Voters in the July 20 primary could well be a little confused if the Oconee County Board of Education follows through with its proposed method for filling the vacancy left when Tom Breedlove resigned from the Board on May 10.

At a specially called meeting on May 19, the BOE decided to invite the four candidates who have filed for Democratic and Republican primaries on July 20 to ask instead to be considered for the Post 5 position Breedlove vacated.

The problem is that the names of the three candidates for Post 2–incumbent Mack Guest, Carter Scott Strickland and Mark Thomas–and the sole candidate for Post 3–incumbent Kim Argo–will appear on the ballots as candidates for those posts even if the BOE selects one of them in advance to fill the Post 5 opening.

Fran Crowell in the Oconee County Board of Elections and Registration office told me on Friday that the ballots already have been sent off for printing and cannot be changed.

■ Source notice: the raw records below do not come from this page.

Methanogenesis, CO2 => methane (module M00567, complete in this genome)
(1) CO2 <=> Formylmethanofuran. Formylmethanofuran + 2 Oxidized ferredoxin + H2O <=> Methanofuran + 2 Reduced ferredoxin + CO2 + 2 H+ (R03015, EC 1.2.7.12). Catalysed by formylmethanofuran dehydrogenase subunit A: fwdA (MLASG1_0412); formylmethanofuran dehydrogenase subunit B: MLASG1_0714; formylmethanofuran dehydrogenase subunit C: fwdC (MLASG1_0414); formylmethanofuran dehydrogenase subunit D: fwdD (MLASG1_0411); 4Fe-4S ferredoxin: fwdE (MLASG1_0408); 4Fe-4S ferredoxin: fwdF (MLASG1_0409); 4Fe-4S ferredoxin: fwdG (MLASG1_0410).
(2) Formylmethanofuran => 5-Formyl-5,6,7,8-tetrahydromethanopterin. Formylmethanofuran + 5,6,7,8-Tetrahydromethanopterin <=> Methanofuran + 5-Formyl-5,6,7,8-tetrahydromethanopterin (R03390, EC 2.3.1.101). Catalysed by formylmethanofuran--tetrahydromethanopterin N-formyltransferase: ftr (MLASG1_1139).
(3) 5-Formyl-5,6,7,8-tetrahydromethanopterin <=> 5,10-Methenyltetrahydromethanopterin. 5,10-Methenyltetrahydromethanopterin + H2O <=> 5-Formyl-5,6,7,8-tetrahydromethanopterin + H+ (R03464, EC 3.5.4.27). Catalysed by methenyltetrahydromethanopterin cyclohydrolase: mch (MLASG1_1287).
(4) 5,10-Methenyltetrahydromethanopterin => 5,10-Methylenetetrahydromethanopterin. 5,10-Methylenetetrahydromethanopterin + Coenzyme F420 + H+ <=> 5,10-Methenyltetrahydromethanopterin + Reduced coenzyme F420 (R04456, EC 1.5.98.1). Catalysed by methylenetetrahydromethanopterin dehydrogenase: mtd (MLASG1_0617). Alternatively: 5,10-Methenyltetrahydromethanopterin + Hydrogen <=> 5,10-Methylenetetrahydromethanopterin + H+ (R04455, EC 1.12.98.2). Catalysed by 5,10-methenyltetrahydromethanopterin hydrogenase: hmd (MLASG1_1401).
(5) 5,10-Methylenetetrahydromethanopterin => 5-Methyl-5,6,7,8-tetrahydromethanopterin. 5,10-Methylenetetrahydromethanopterin + Reduced coenzyme F420 <=> 5-Methyl-5,6,7,8-tetrahydromethanopterin + Coenzyme F420 (R04464, EC 1.5.98.2). Catalysed by 5,10-methylenetetrahydromethanopterin reductase: mer (MLASG1_0449).
(6) 5-Methyl-5,6,7,8-tetrahydromethanopterin + Coenzyme M => 2-(Methylthio)ethanesulfonate. 5-Methyl-5,6,7,8-tetrahydromethanopterin + Coenzyme M + 2 Sodium cation(side 1) <=> 5,6,7,8-Tetrahydromethanopterin + 2-(Methylthio)ethanesulfonate + 2 Sodium cation(side 2) (R04347, EC 7.2.1.4). Catalysed by tetrahydromethanopterin S-methyltransferase subunit A: mtrA (MLASG1_1527); tetrahydromethanopterin S-methyltransferase subunit B: mtrB (MLASG1_1528); tetrahydromethanopterin S-methyltransferase subunit C: mtrC (MLASG1_1529); tetrahydromethanopterin S-methyltransferase subunit D: mtrD (MLASG1_1530); tetrahydromethanopterin S-methyltransferase subunit E: mtrE (MLASG1_1531); tetrahydromethanopterin S-methyltransferase subunit G: mtrG (MLASG1_1525); tetrahydromethanopterin S-methyltransferase subunit H: mtrH (MLASG1_1524).
(7) 2-(Methylthio)ethanesulfonate + Coenzyme B => Methane + Coenzyme M 7-mercaptoheptanoylthreonine-phosphate heterodisulfide. Coenzyme B + 2-(Methylthio)ethanesulfonate <=> Coenzyme M 7-mercaptoheptanoylthreonine-phosphate heterodisulfide + Methane (R04541, EC 2.8.4.1). Catalysed by methyl-coenzyme M reductase alpha subunit: mcrA (MLASG1_1532); methyl-coenzyme M reductase beta subunit: mcrB (MLASG1_1536); methyl-coenzyme M reductase gamma subunit: mcrG (MLASG1_1533).
(8) Coenzyme M 7-mercaptoheptanoylthreonine-phosphate heterodisulfide => Coenzyme B + Coenzyme M. Coenzyme B + Coenzyme M + 2 Oxidized ferredoxin <=> Coenzyme M 7-mercaptoheptanoylthreonine-phosphate heterodisulfide + 2 Reduced ferredoxin + 2 H+ (R11931, EC 1.8.7.3). Catalysed by heterodisulfide reductase subunit A2: MLASG1_0721; heterodisulfide reductase subunit B2: hdrB (MLASG1_0762), hdrB (MLASG1_1448); heterodisulfide reductase subunit C2: hdrC (MLASG1_0761), hdrC (MLASG1_1449). Alternatively: Coenzyme B + Coenzyme M + 2 Coenzyme F420 + 2 Reduced ferredoxin + 2 H+ <=> Coenzyme M 7-mercaptoheptanoylthreonine-phosphate heterodisulfide + 2 Reduced coenzyme F420 + 2 Oxidized ferredoxin (R11928, EC 1.8.98.4). Catalysed by heterodisulfide reductase subunit A2: MLASG1_0721; heterodisulfide reductase subunit B2: hdrB; heterodisulfide reductase subunit C2: hdrC. Alternatively: Coenzyme B + Coenzyme M + 2 Reduced ferredoxin + 2 H+ <=> Coenzyme M 7-mercaptoheptanoylthreonine-phosphate heterodisulfide + 2 Oxidized ferredoxin + 2 Hydrogen (R11943, EC 1.8.98.5). Catalysed by heterodisulfide reductase subunit A2: MLASG1_0721; heterodisulfide reductase subunit B2: hdrB; heterodisulfide reductase subunit C2: hdrC; F420-non-reducing hydrogenase large subunit: vhuA (MLASG1_0718); F420-non-reducing hydrogenase iron-sulfur subunit: vhuD (MLASG1_0720); F420-non-reducing hydrogenase small subunit: vhuG (MLASG1_0719). Alternatively: Coenzyme B + Coenzyme M + 2 Reduced ferredoxin + 2 CO2 + 2 H+ <=> Coenzyme M 7-mercaptoheptanoylthreonine-phosphate heterodisulfide + 2 Oxidized ferredoxin + 2 Formate (R11944, EC 1.8.98.6). Catalysed by formate dehydrogenase (coenzyme F420) beta subunit: fdhB (MLASG1_0358); heterodisulfide reductase subunit A2: MLASG1_0721; heterodisulfide reductase subunit B2: hdrB; heterodisulfide reductase subunit C2: hdrC; F420-non-reducing hydrogenase iron-sulfur subunit: vhuD; formate dehydrogenase (coenzyme F420) alpha subunit: MLASG1_0357, MLASG1_1372.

The name of Keith Bradberry, who on May 5 withdrew from his candidacy for Post 2 on the Board of Commissioners, will not be on the ballot, Crowell said, since he withdrew early enough to remove his name.

The Board of Education decided on its peculiar strategy for filling the vacancy created when Breedlove resigned at the suggestion of Board Chairman David Weeks.

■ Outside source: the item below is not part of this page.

One subsystem of Generated by homology with MetaCyc database (JunGeng/Microbiota-D3), a genome-scale metabolic model of Megasphaera elsdenii: 3 reactions and 3 genes.

- 3-phospho-L-serine + H2O => phosphate + L-serine in the system. 3-phospho-L-serine phosphatase;3-phosphoserine phosphatase;L-3-phosphoserine phosphatase (EC 3.1.3.3), encoded by WP_054335988.1.
- 2-oxoglutarate + 3-phospho-L-serine <=> 3-phosphooxypyruvate + L-glutamate in the system. phosphoserine transaminase;phosphoserine aminotransferase;3-phosphoserine aminotransferase (EC 2.6.1.52), encoded by WP_014015859.1.
- 3-phospho-D-glycerate + NAD+ <=> 3-phosphooxypyruvate + NADH + H+ in the system. D-3-phosphoglycerate dehydrogenase (EC 1.1.1.95), encoded by WP_014015860.1.

Subsystem: L-serine biosynthesis I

According to the minutes of that meeting, Weeks said the Board has filled vacancies in the recent past by accepting applications from the general public. Guest was chosen in this fashion in 2007 and then won reelection in 2008.

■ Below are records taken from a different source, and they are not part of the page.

One subsystem of filtered-Reactions.tbl (DriesClose/Validation-PaRMMoSaHN), a genome-scale metabolic model of an organism or community that the file does not name: 11 reactions and 7 genes.

reaction | equation | compartment | EC | gene rule | PMID
CTP: 2-C-Methyl-D-erythritol 4-phosphate cytidylyltransferase | CTP + 2-C-methyl-D-erythritol4-phosphate ⇌ PPi + 4--cytidine5-diphospho-2-C-methyl-D-erythritol | cytosol | 2.7.7.60 | OCPOBL_28510 | -
ATP:4-(Cytidine 5'-diphospho)-2-C-methyl-D-erythritol 2-phosphotransferase | ATP + 4--cytidine5-diphospho-2-C-methyl-D-erythritol → H+ + ADP + 2-phospho-4--cytidine5-diphospho-2-C-methyl-D-erythritol | cytosol | 2.7.1.148 | OCPOBL_21990 | -
2-Phospho-4-(cytidine 5'-diphospho)-2-C-methyl-D-erythritol CMP-lyase (cyclizing) | 2-phospho-4--cytidine5-diphospho-2-C-methyl-D-erythritol → CMP + 2-C-methyl-D-erythritol2-4-cyclodiphosphate | cytosol | 4.6.1.12 | OCPOBL_28510 | -
(E)-4-hydroxy-3-methylbut-2-en-1-yl-diphosphate:protein-disulfide | 2-C-methyl-D-erythritol2-4-cyclodiphosphate + Protein dithiol → H2O + 1-Hydroxy-2-methyl-2-butenyl 4-diphosphate + Protein disulfide | cytosol | 1.17.7.1, 1.17.4.3 | OCPOBL_25685 | -
isopentenyl-diphosphate:NAD(P)+ oxidoreductase | H+ + NADPH + 1-Hydroxy-2-methyl-2-butenyl 4-diphosphate → H2O + NADP + Isopentenyldiphosphate | cytosol | 1.17.7.4, 1.17.1.2 | OCPOBL_06190 or OCPOBL_06195 | -
dimethyallyl diphosphate:NADP+ oxidoreductase | H+ + NADPH + 1-Hydroxy-2-methyl-2-butenyl 4-diphosphate → H2O + NADP + DMAPP | cytosol | 1.17.7.4, 1.17.1.2 | OCPOBL_06190 or OCPOBL_06195 | -
1-hydroxy-2-methyl-2-(E)-butenyl 4-diphosphate reductase (dmpp) | H2O + NAD + DMAPP → H+ + NADH + 1-Hydroxy-2-methyl-2-butenyl 4-diphosphate | cytosol | 1.17.7.4, 1.17.1.2 | OCPOBL_06190 or OCPOBL_06195 | -
isopentenyl-diphosphate:NAD+ oxidoreductase | H+ + NADH + 1-Hydroxy-2-methyl-2-butenyl 4-diphosphate → H2O + NAD + Isopentenyldiphosphate | cytosol | 1.17.7.4, 1.17.1.2 | OCPOBL_06190 or OCPOBL_06195 | -
(E)-4-hydroxy-3-methylbut-2-enyl-diphosphate synthase | 2 H+ + 2-C-methyl-D-erythritol2-4-cyclodiphosphate + 2 Reducedferredoxin → H2O + 1-Hydroxy-2-methyl-2-butenyl 4-diphosphate + 2 Oxidizedferredoxin | cytosol | 1.17.7.3 | OCPOBL_25685 | -
1-Deoxy-D-xylulose-5-phosphate pyruvate-lyase (carboxylating) | Pyruvate + H+ + Glyceraldehyde3-phosphate → CO2 + 1-deoxy-D-xylulose5-phosphate | cytosol | 2.2.1.7, 4.1.3.37 | OCPOBL_03605 | -
1-Deoxy-D-xylulose-5-phosphate isomeroreductase | NADP + 2-C-methyl-D-erythritol4-phosphate ⇌ H+ + NADPH + 1-deoxy-D-xylulose5-phosphate | cytosol | 1.1.1.267 | OCPOBL_04505 | -

Subsystem: methylerythritol phosphate pathway II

Weeks proposed at the May 19 meeting, however, that he ask all four candidates who qualified to run for election for Posts 2 and 3 as Republicans or Democrats to apply for Post 5.

Only if none of the four persons on the ballot were interested in the Post 5 position would he open it up for applications from the public.

Though no vote was taken, according to the minutes, “All acknowledged that they were in agreement.”

That included Guest and Argo, incumbents seeking reelection to Posts 2 and 3 respectively and therefore two of the four individuals Weeks will invited to apply.

Unless someone qualifies to run as an independent during the filing period of June 28 to July 2, Argo will have no opposition in either the July 20 Republican primary or the November general election.

If for some reason Argo were to prefer to serve out the two and a half years of the Post 5 term rather than run for the four years of the Post 3 position, the Board would have to find someone to fill the Post 3 position.

On the face of it, a switch by Argo would seem rather unlikely.

On the other hand, Guest will have to face Thomas in the Republican primary on July 20 and then, if he is successful against Thomas, face Carter Strickland in the November general election as well as anyone who might file as an independent.

Guest obviously had something to gain from the Weeks’ proposal that Guest and the rest of the Board agreed to.

Board of Commissioners member Margaret Hale told me on Friday she had heard rumors that a candidate was surfacing to challenge John Daniell for Post 2 on the BOC via a write-in campaign now that Bradberry has withdrawn.

Jay Hanley, chairman of the Oconee County Republican Party, told me a write-in candidacy is not allowed in Georgia in the primaries.

Hanley said he has heard that someone is interested in filing as an independent to challenge Daniell, and Crowell from the Board of Elections said at least one person has come to the office to inquire about procedures for filing as an independent.

Hanley said that “Daniell is the Republican Party candidate” and that anyone filing as an independent to challenge Daniell will be doing so without Republican Party support.

Hale and Tammy Gilland will be contending for the Republican Party nomination for Post 3 in the July 20 primary.

The Oconee County Chamber of Commerce has scheduled a Political Forum for from 6 to 9:30 p.m. on June 3 at the North Oconee High School Auditorium on Rocky Branch road near Hog Mountain road.

The first hour of the forum is labeled as a “candidate meet-and-greet” and will be followed by an hour of questions of the BOC and BOE candidates by moderator/facilitator Tim Bryant of 1340WGAU radio.

The four candidates for the 113th District in the Georgia State House of Representatives and the single candidate for the 46th District of the Georgia State Senate will follow on the stage for 45 minutes.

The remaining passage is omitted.